Task input =
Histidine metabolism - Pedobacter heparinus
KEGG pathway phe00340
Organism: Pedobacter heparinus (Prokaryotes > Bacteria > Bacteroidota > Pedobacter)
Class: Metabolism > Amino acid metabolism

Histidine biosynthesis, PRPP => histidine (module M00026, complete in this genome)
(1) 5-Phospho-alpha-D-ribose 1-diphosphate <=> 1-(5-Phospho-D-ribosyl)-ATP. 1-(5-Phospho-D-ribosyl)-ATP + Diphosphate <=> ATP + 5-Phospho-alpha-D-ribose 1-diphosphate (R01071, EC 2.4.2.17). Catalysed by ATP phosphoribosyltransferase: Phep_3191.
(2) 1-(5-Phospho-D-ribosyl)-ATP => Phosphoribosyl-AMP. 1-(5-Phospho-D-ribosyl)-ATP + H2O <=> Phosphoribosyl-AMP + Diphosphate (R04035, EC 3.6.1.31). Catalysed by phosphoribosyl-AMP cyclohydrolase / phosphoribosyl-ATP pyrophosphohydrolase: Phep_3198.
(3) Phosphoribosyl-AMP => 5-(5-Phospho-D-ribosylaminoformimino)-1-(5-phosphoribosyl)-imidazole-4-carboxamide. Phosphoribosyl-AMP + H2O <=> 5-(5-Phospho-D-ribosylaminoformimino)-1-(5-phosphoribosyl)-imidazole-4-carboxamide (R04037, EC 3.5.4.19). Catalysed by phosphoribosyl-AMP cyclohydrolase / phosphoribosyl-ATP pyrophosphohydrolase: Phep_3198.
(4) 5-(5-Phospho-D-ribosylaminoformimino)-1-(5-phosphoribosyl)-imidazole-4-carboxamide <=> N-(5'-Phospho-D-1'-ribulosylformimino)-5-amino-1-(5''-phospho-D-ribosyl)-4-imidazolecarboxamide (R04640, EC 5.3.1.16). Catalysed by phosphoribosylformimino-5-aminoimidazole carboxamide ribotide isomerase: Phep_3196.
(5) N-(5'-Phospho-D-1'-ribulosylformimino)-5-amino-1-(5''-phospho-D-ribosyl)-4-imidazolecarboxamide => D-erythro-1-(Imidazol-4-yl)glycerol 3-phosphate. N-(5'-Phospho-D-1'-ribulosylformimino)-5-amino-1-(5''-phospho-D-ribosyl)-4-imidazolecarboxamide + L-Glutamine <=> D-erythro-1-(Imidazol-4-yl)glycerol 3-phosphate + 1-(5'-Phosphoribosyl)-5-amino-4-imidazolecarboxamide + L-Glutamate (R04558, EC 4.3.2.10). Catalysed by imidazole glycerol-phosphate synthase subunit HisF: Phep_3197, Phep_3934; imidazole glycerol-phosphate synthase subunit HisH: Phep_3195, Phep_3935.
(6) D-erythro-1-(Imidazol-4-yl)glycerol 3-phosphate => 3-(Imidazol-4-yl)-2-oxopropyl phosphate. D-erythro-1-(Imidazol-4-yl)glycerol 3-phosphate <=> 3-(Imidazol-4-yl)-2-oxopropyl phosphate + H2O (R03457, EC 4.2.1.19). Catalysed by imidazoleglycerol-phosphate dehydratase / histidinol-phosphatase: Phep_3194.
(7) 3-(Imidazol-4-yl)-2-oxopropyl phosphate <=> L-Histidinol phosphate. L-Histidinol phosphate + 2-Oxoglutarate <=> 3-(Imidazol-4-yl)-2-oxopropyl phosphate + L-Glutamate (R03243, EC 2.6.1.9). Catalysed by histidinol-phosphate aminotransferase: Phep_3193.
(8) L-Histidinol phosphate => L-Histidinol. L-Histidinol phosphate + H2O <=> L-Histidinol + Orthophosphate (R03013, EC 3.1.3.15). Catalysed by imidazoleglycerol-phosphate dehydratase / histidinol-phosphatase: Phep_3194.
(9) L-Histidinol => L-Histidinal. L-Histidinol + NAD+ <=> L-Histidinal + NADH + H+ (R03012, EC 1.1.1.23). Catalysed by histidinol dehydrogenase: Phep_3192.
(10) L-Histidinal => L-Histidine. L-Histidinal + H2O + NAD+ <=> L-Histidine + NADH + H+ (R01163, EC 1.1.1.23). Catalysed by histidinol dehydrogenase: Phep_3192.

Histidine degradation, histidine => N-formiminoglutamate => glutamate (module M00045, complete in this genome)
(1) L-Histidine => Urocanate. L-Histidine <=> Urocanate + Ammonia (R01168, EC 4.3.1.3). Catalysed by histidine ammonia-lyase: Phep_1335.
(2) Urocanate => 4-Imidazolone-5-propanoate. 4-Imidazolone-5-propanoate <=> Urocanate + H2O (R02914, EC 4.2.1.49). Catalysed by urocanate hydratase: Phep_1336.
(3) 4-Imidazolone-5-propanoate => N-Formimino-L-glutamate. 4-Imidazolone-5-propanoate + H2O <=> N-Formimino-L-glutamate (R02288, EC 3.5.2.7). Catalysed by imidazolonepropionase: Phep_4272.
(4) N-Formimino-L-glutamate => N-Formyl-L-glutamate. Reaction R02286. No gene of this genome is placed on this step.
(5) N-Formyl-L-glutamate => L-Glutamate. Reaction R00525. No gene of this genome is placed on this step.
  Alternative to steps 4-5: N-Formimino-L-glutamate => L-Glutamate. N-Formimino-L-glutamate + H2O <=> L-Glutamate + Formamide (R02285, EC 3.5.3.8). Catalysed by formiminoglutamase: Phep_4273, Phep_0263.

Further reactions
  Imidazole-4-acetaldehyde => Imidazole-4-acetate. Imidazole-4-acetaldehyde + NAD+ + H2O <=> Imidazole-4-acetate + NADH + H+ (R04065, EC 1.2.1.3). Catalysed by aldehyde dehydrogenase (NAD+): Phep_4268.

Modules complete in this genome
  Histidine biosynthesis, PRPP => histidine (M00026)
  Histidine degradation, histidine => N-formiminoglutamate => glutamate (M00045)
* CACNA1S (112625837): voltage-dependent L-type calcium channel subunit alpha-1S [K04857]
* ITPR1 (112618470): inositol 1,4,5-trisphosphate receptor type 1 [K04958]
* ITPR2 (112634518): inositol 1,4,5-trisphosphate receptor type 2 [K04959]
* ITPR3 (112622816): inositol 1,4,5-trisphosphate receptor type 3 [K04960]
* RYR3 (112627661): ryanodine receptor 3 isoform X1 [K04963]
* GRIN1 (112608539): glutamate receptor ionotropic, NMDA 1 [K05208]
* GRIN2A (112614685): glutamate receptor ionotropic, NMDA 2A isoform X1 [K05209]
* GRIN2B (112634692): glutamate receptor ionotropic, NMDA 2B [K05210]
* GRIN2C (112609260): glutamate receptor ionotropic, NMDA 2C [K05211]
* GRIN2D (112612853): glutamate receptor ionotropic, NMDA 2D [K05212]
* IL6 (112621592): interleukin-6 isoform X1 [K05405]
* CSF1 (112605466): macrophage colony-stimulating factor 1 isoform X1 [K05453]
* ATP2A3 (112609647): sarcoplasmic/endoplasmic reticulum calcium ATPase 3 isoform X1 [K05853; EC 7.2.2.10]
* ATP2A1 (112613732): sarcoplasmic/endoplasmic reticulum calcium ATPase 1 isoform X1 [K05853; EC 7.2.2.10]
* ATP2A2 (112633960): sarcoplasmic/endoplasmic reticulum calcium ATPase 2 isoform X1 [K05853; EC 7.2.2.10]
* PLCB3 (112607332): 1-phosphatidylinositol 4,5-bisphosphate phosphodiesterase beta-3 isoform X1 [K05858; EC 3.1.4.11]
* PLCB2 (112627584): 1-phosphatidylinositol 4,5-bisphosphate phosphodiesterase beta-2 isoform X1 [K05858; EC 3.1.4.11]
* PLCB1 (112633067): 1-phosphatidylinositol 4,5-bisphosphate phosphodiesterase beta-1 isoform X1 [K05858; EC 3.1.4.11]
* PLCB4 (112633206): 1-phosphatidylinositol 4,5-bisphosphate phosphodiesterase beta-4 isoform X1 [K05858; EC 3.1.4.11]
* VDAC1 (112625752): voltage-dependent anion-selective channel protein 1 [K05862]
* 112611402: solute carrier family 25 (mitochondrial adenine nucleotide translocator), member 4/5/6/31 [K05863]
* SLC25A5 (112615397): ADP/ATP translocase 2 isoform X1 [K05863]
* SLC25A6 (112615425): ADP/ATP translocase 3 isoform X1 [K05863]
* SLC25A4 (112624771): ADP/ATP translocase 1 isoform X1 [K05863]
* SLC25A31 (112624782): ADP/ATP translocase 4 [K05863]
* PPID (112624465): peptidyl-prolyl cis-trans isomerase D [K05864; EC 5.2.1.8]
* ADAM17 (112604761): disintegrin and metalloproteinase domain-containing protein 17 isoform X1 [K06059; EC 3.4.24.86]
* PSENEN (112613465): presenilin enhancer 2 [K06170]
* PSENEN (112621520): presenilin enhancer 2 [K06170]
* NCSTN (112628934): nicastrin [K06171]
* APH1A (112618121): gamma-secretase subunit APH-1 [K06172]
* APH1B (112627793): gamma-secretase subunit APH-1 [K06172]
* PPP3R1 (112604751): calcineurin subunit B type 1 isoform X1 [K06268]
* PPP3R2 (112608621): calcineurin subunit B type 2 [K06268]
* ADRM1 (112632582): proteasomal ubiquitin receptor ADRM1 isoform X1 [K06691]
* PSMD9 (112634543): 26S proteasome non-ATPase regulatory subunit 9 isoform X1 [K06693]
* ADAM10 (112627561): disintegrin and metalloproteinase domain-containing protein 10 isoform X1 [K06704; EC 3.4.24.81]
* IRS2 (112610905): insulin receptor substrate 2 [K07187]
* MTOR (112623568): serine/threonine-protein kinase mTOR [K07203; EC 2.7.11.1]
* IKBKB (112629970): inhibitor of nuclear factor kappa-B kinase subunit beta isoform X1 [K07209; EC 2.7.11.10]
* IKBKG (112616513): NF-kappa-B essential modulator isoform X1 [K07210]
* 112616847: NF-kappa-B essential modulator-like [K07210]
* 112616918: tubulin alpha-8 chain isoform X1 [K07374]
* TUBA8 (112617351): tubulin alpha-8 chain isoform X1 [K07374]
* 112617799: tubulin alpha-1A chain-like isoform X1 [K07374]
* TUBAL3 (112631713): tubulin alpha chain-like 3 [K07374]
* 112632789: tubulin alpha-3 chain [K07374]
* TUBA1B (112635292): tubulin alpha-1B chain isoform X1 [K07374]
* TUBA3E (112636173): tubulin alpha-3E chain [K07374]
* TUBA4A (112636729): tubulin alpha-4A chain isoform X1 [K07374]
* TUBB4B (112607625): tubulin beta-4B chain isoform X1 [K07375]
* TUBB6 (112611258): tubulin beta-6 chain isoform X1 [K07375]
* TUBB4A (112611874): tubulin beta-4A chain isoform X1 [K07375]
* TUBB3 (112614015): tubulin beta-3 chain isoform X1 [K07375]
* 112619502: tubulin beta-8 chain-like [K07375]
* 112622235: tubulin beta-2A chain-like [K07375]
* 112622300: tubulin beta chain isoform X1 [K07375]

Work instruction =
Which lines run from the one holding "(3) 4-Imidazolone-5-propanoate =>" through the one holding "N-formiminoglutamate => glutamate (M00045)" in the records above? Repeat them exactly, both included, and nothing more.

Output of the task =
(3) 4-Imidazolone-5-propanoate => N-Formimino-L-glutamate. 4-Imidazolone-5-propanoate + H2O <=> N-Formimino-L-glutamate (R02288, EC 3.5.2.7). Catalysed by imidazolonepropionase: Phep_4272.
(4) N-Formimino-L-glutamate => N-Formyl-L-glutamate. Reaction R02286. No gene of this genome is placed on this step.
(5) N-Formyl-L-glutamate => L-Glutamate. Reaction R00525. No gene of this genome is placed on this step.
  Alternative to steps 4-5: N-Formimino-L-glutamate => L-Glutamate. N-Formimino-L-glutamate + H2O <=> L-Glutamate + Formamide (R02285, EC 3.5.3.8). Catalysed by formiminoglutamase: Phep_4273, Phep_0263.

Further reactions
  Imidazole-4-acetaldehyde => Imidazole-4-acetate. Imidazole-4-acetaldehyde + NAD+ + H2O <=> Imidazole-4-acetate + NADH + H+ (R04065, EC 1.2.1.3). Catalysed by aldehyde dehydrogenase (NAD+): Phep_4268.

Modules complete in this genome
  Histidine biosynthesis, PRPP => histidine (M00026)
  Histidine degradation, histidine => N-formiminoglutamate => glutamate (M00045)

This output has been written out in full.